Du point de vue des métiers et des organisations l'intérêt croissant pour les enjeux liés à la responsabilité sociale et au développement durable remonte notamment à 2016, après les Accords de Paris et la COP21. En 2019, plusieurs phénomènes aboutissent à une explosion des sujets, des postes et de la professionnalisation de ces métiers, notamment la loi PACTE, la création de l’application YUKA, le Manifeste Pour un Réveil Ecologique, ou encore les grands incendies en Australie. Ainsi, en 2020, en pleine crise sanitaire du COVID-19, et pour la première fois, les budgets RSE qui sont habituellement les premiers coupés lors de crises majeures ne le sont pas. Ce qui débouche en 2022 à une pénurie sur ces compétences et ces métiers tant la demande est forte.

Pour les jeunes candidats, se former à la RSE permet d’avancer plus vite dans une carrière, selon Caroline Renoux :

« C’est aujourd’hui un must-have auquel tout le monde doit désormais se former. »

Hélène CLOÎTRE, co-présidente de l’association Séisme, dont les fondateurs avaient réalisé le film « Ruptures » qui dressait un portrait des jeunes étudiants en rupture avec les parcours d’insertion traditionnels, revenait sur le premier Forum Séisme ayant eu lieu à Rennes, en octobre 2023.

Selon elle, les étudiants souhaitent de plus en plus être formés aux enjeux environnementaux et estiment, pour la plupart, ne pas l’être suffisamment. Ils ne savent donc souvent pas par où commencer pour s’engager. C’est pourquoi le Forum Séisme, une alternative aux forums traditionnels, tourné vers l’orientation à impact positif, a connu un très grand succès dès sa première édition. Pensé par des jeunes et pour des jeunes, il a réuni plus de 100 structures vertueuses du territoire, 15 écoles et universités partenaires (dont les cours étaient banalisés pour permettre aux étudiants d’y assister) et 70 intervenants dans le but de faire découvrir aux jeunes les nombreuses manières concrètes de s’engager dans son métier.

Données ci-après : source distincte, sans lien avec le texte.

Organism: Homo sapiens
Source: miEAA, miRTarBase mature

microRNAs (74):
hsa-miR-1269b, hsa-miR-132-3p, hsa-miR-491-5p, hsa-miR-181c-5p, hsa-miR-16-5p, hsa-miR-130b-3p, hsa-miR-3145-3p, hsa-miR-194-3p, hsa-miR-320a-3p, hsa-miR-455-3p, hsa-miR-599, hsa-miR-301b-3p, hsa-miR-18a-3p, hsa-let-7e-5p, hsa-miR-101-3p, hsa-miR-212-3p, hsa-miR-4801, hsa-miR-26a-5p, hsa-miR-2355-3p, hsa-miR-8081, hsa-miR-4682, hsa-miR-4642, hsa-miR-142-5p, hsa-miR-5590-3p, hsa-miR-181d-5p,
hsa-let-7b-5p, hsa-miR-26b-5p, hsa-miR-1288-3p, hsa-miR-9-3p, hsa-miR-193b-3p, hsa-miR-4646-3p, hsa-miR-1825, hsa-miR-1296-3p, hsa-miR-3912-5p, hsa-miR-4474-3p, hsa-miR-3666, hsa-miR-340-5p, hsa-miR-4429, hsa-miR-320b, hsa-miR-320c, hsa-miR-548at-5p, hsa-miR-148a-3p, hsa-miR-152-3p, hsa-miR-30a-5p, hsa-miR-454-3p, hsa-miR-4515, hsa-miR-320d, hsa-miR-4711-5p, hsa-miR-19b-3p, hsa-miR-4450,
hsa-miR-1269a, hsa-miR-6857-5p, hsa-miR-4731-3p, hsa-miR-4704-5p, hsa-miR-6857-3p, hsa-miR-4740-5p, hsa-miR-3161, hsa-miR-181b-5p, hsa-miR-181a-5p, hsa-miR-6878-3p, hsa-miR-335-5p, hsa-miR-301a-3p, hsa-miR-130a-3p, hsa-miR-6744-3p, hsa-miR-199a-5p, hsa-miR-4757-5p, hsa-miR-148b-3p, hsa-miR-199b-5p, hsa-miR-4699-3p, hsa-miR-1245b-3p, hsa-miR-4789-5p, hsa-miR-4295, hsa-miR-19a-3p, hsa-miR-124-3p

microRNA set: SLC38A2
Organism: Drosophila melanogaster
Source: Alliance of Genome Resources disease annotations
Evidence codes: IEA electronic annotation

Associated genes (1):
- TyrRS (Tyrosyl-tRNA synthetase): implicated via orthology, IEA based on TYS1 (Sce)

Disease: multisystem proteinopathy
A motor neuron disease that has material basis in some inheritance and affects muscle, bone, and the nervous system.
Identifier: DOID:070355
Parent terms: is a motor neuron disease
# PTEN (phosphatase and tensin homolog) (part 5 of 5)

Organism: Homo sapiens
Source: GTRD 20.06
Method: at least one ChIP-seq meta-cluster of the factor in the promoter, -1000 to +100 bp from the transcription start site

Bound genes, continued:
ENSG00000230122, TSC1, POLR2M, KCNS2, FJX1, DTWD2, PDE4DIPP6, ZBTB18, ENSG00000259983, SHISA3, ENSG00000226054, FNDC3A, ENSG00000226933, LSP1, SSX2IP, L3MBTL4, ENSG00000250939, PTRHD1, ZZZ3, OCLN, HS3ST5, SLFN5, PDK4, NRP2, LOC100129422,
THBS4, RBMS1, ENSG00000185834, SPRED2, SPMAP2L, FAIM, INPP1, TOX, TPGS2, FRMPD3, PARD6G-AS1, ZNF786, NEURL1, LCMT1-AS1, ZC2HC1A, LNPK, SOX2-OT, PRDM15, LOC107984948, AC005229.4, CELF6, PIBF1, NUDT11, AMER3, NR6A1,
CDKN3, H3C9P, ZMYND15, ARRDC1-AS1, ICE2, ATP2A1, ATP6V0B, PDCD6, MIR132, AARD, TEAD1, GALT, ENSG00000279673, RAP1A, GABRE, VMA12, MICU1, PRR5-ARHGAP8, KCNH8, ZNF775, ENSG00000270889, MIR3663, EXT1, ENSG00000215571, FOXK2,
STRBP, LSS, ENSG00000260403, UBL4A, MTA2, LINC01115, ENSG00000259970, AC100791.3, TRPM1, STXBP2, NR5A1, NAV2, NAA60, ENSG00000229358, NFS1, HMSD, BCL3, UBE2H, BTD, SLC39A8, PPP1R3G, GALNT11, RPL23, RNF111, AC092535.4,
AC116036.2, PASK, KCNE5, SOD1P3, DSG2, ENSG00000227175, LHFPL5, TOM1, SH2D3A, BRD3OS, NFKB1, ENSG00000281937, SYNJ2, SSBP3, RAPGEF5, AXIN2, ENSG00000197943, TMEM183A, YJU2B, AC027243.1, SRRM2, CYB5R2, RAD23B, SAMTOR, ENSG00000259315,
CHMP4A, GSEC, KCTD13, MCRS1, RSPO3, CACNG5, CAVIN3, ENSG00000254454, PRXL2C, CRTAC1, EMC10, MAG, GALNT4, AC097639.1, RRM1, LOC101927993, ATP5MF, IRF4, CCDC92, ENSG00000181741, ENSG00000257622, NICN1, RAB12, ST3GAL4, ENSG00000259059,
FGF19, OTUD7A, LCORL, FAM117A, LRP2BP, SLC25A23, UBAP1L, ZNF98, ADCK5, PFN4, ANGPT2, MED24, GPR50-AS1, MEP1B, CYP1A1, RASD1, CNP, ENSG00000159247, MPZL1, ENSG00000216621, TMEM205, ARHGEF4-AS1, RHOD, MDM2, F3,
ASB13, PLEKHF1, TMCO4, MRM3, HINT3, DBNDD2, IPO13, ENSG00000230946, C1orf122, ZNF613, SLC13A3, TATDN3, PPM1H, RELCH, ADAMTS4, PPP3CA, CDIP1, HOMER1, ZSWIM9, ENSG00000259755, ENSG00000225386, COPB2-DT, RAF1, NOC3L, PC,
NDST3, TTC39B, LOC101927708, EFCAB14, ASXL1, SORBS2, DUSP2, PSMB9, WRN, IL17D, KHDC1, RNASEH2C, PRDX2, ENSG00000261239, STK40, TMEM120B, HBG1, AKAP9, TANC1, EIF4A2, PCED1A, CDK5RAP3, LIPH, H2AZ2-DT, GLI1,
ENSG00000269242, FARS2, RTN4, BET1L, AC068724.1, C14orf132, SPATA18, ENSG00000232298, PRSS3, PTGES2-DT, ARMC3, BAG5, TPRA1, RNA5SP334, ENSG00000225969, PRKCZ-AS1, RAVER1, C1orf21, SCGN, NAALADL2, JAG1, WBP1, GALNT13, GASK1A, ENSG00000269145,
FGD5-AS1, PROM1, MMD, PURG, TSC22D2, AP001107.6, DIO3OS, YTHDC1, AC010907.1, ENSG00000257883, GNAS, LINC00301, CBLN3, RPS4XP14, ANKFY1, HPSE, CYP2F1, SALL3, LOC389199, CDC40, GTF2E2, SKA3, SLC12A9, ENSG00000259115, AMER1,
SUGP1, SMAD7, RHOF, AL645924.1, C21orf58, QRICH2, UBTD2, PLOD1, ANKEF1, YES1, SFMBT1, TMEM127, TRIOBP, BBS1, TAFAZZIN, ZBTB20, CRYZL2P-SEC16B, SRRM1, GAS5, CYBC1, AL121583.1, PLEKHA8, SLC31A1, FAM237B, RN7SL521P,
ZBTB11, FAM219B, HNRNPA0, RNF180, HDAC7, SLC16A2, PDXK, MGRN1, ENSG00000255872, IFNA10, MRPL48, PLD6, ENSG00000250417, IQCE, ITGA3, ANAPC4, ENSG00000139323, MAP3K15, C7orf57, GATA3-AS1, GOLIM4, SLC15A4, ENSG00000177447, OR5BT1P, SLC60A1,
ADSL, SCAPER, AL049780.2, HERPUD2-AS1, SMPDL3A, NDRG1, CRY2, AC092068.1, PLEK2, VSNL1, AL691432.2, MMACHC, MAP2K5-DT, BMI1, PRDX6, GK, RPRD2, ZNF445, LINC03235, NDUFV3, MARVELD3, APBB2, AC068025.1, ENSG00000232549, OSER1,
TRIP4, SEPTIN9, SAT1, RALY, ENSG00000260584, NPEPPSP1, PCYOX1, ENSG00000265342, FBRSL1, VAMP5, DPY30, WDR72, INTS6L-AS1, BACE1, AL353708.3, TCF7, AP5B1, ZFR, UGP2, ZNF697, SPACA6, AP3S2, NACC2, ELN, POTEH,
ZNF714, VARS2, ATF6, SLC41A3, ENSG00000245694, AC254629.1, ENSG00000270929, ZC3HAV1L, CD70, KRT72, LINC00471, LYSMD2, CIDECP1, MAX, EIF4EBP2, HIKESHI, PALS1, TMX3, ZNF503-AS2, DTYMK, TACR2, ZSCAN32, PROC, AIDA, ATP5MK,
IFNLR1, MYO19, FLYWCH2, PPEF1, LY6H, ENSG00000234534, ANKRD34A, CCDC47, CFAP68, ENTPD8, AC008543.5, ENSG00000255517, CCER1, LIX1L-AS1, BEND6, AC007249.1, ZNHIT1, CYP26B1, OTUB2, ENSG00000229582, MIR429, IRGM, TSPAN31, POLR1HASP, SKIDA1,
FRG1BP, EDARADD, SMS, HOXB-AS1, SPX, RP9P, RBM12, ENSG00000248245, ANKDD1A, RPS2P35, ORAI3, FOXQ1, ZC3H18, NEAT1, WDR12, ORMDL1, TCEAL3, RAD9A, LINC01551, RXFP3, CDC16, GLI2, CALM1, AC244452.3, ENSG00000258633,
ENSG00000228791, PPP3CB, SLC36A1, GALE, SIX5, PRSS16, AL139420.2, ANKRD6, ENSG00000259205, UBE2Q1, ENSG00000236816, RABL2A, FZD3, CSRP2, ADSS1, MIR4656, TBC1D8-AS1, AURKAIP1, ENSG00000262099, CCDC68, DNAJC18, NUDT16-DT, SQLE-DT, STARD8, TMF1,
NFE2L2, HAUS3, CYP46A1, GSTP1, MCM8, AL138762.1, PHC2, C9orf72, AGBL4, TSLIG1, ENSG00000251535, FGR, RCOR3, BMPR2, NUTF2, CATSPERQ, ADGRA1, TNKS, TSSK2, MGAT4B, FGF12, ZBED1, MIR2113HG, PPP1R1A, AC005759.1,
RN7SL4P, RAB11FIP4, PEX3, ENSG00000247317, DUSP10, ARPC5, MASTL, SPCS3-AS1, IGDCC4, TWIST2, LOC780529, BNIP3P10, SLIT1, FADS3, LURAP1L, SCP2, GPR135, CROCCP3, MAN2A1, RCOR1, DUSP8, LRATD2, MDK, UNC13D, CHP1,
POU6F1, ENPP3, RPH3A, PLCD3, SETD6, UGGT2, FZD6, LINC01168, ENSG00000226954, FAM199X, CHST12, ENSG00000233099, AF106564.1, ENSG00000256083, TMEM268, MAP3K7CL, PHAF1, SLC7A2, MIR17HG, CDO1, AL035701.1, PDPN, SHF, ENSG00000254286, ENSG00000199883,
CTU1, HDAC10, TNIP1, OTUD3, G3BP1, POMT1, ZFP28-DT, RAB3IP, GRID1, TAF5, CALHM6, AC005332.1, TRABD-AS1, GOLPH3, ENSG00000259430, SYT2, ENSG00000269471, SLC4A8, EGLN1, PLIN4, S1PR2, ZDHHC20, BCL6, IST1, LINC01582,
ITGA9, AGO2, AC087623.2, ENSG00000167774, ENSG00000214820, L3MBTL1, CCDC144CP, JDP2, PPP2CA, DYNLL1, TBX20, COL24A1, KCNJ5, AC109462.3, STIMATE, CAPZA1, CYP2E1, TMEM30A-DT, ENSG00000280233, ENSG00000213770, MIR548AU, THAP12P3, ATP1A3, CORO2B, TECPR2,
C3orf85, AL109936.2, LOC729654, AC092490.2, ENSG00000279905, MMRN2, HOXC4, TOB2, ENSG00000248121, SCPEP1, NRN1, ENTPD6, MRPL40, THAP4, PAK2, AC104564.3, ESCO1, ZC3H6, PPP2R2D, LOC100289230, RIC8B, AC026471.3, CCDC71, ZNF316, RPRD1A,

Aujourd’hui, la vocation d’Hélène Cloître est de permettre à d’autres Forums Séisme d’ouvrir partout en France. Suite à son retour d’expérience, elle présentait un projet de déploiement national et proposait alors aux établissements d’organiser eux-mêmes l’évènement avec le soutien de l’association, ou bien de leur confier toute la coordination, contre une rémunération.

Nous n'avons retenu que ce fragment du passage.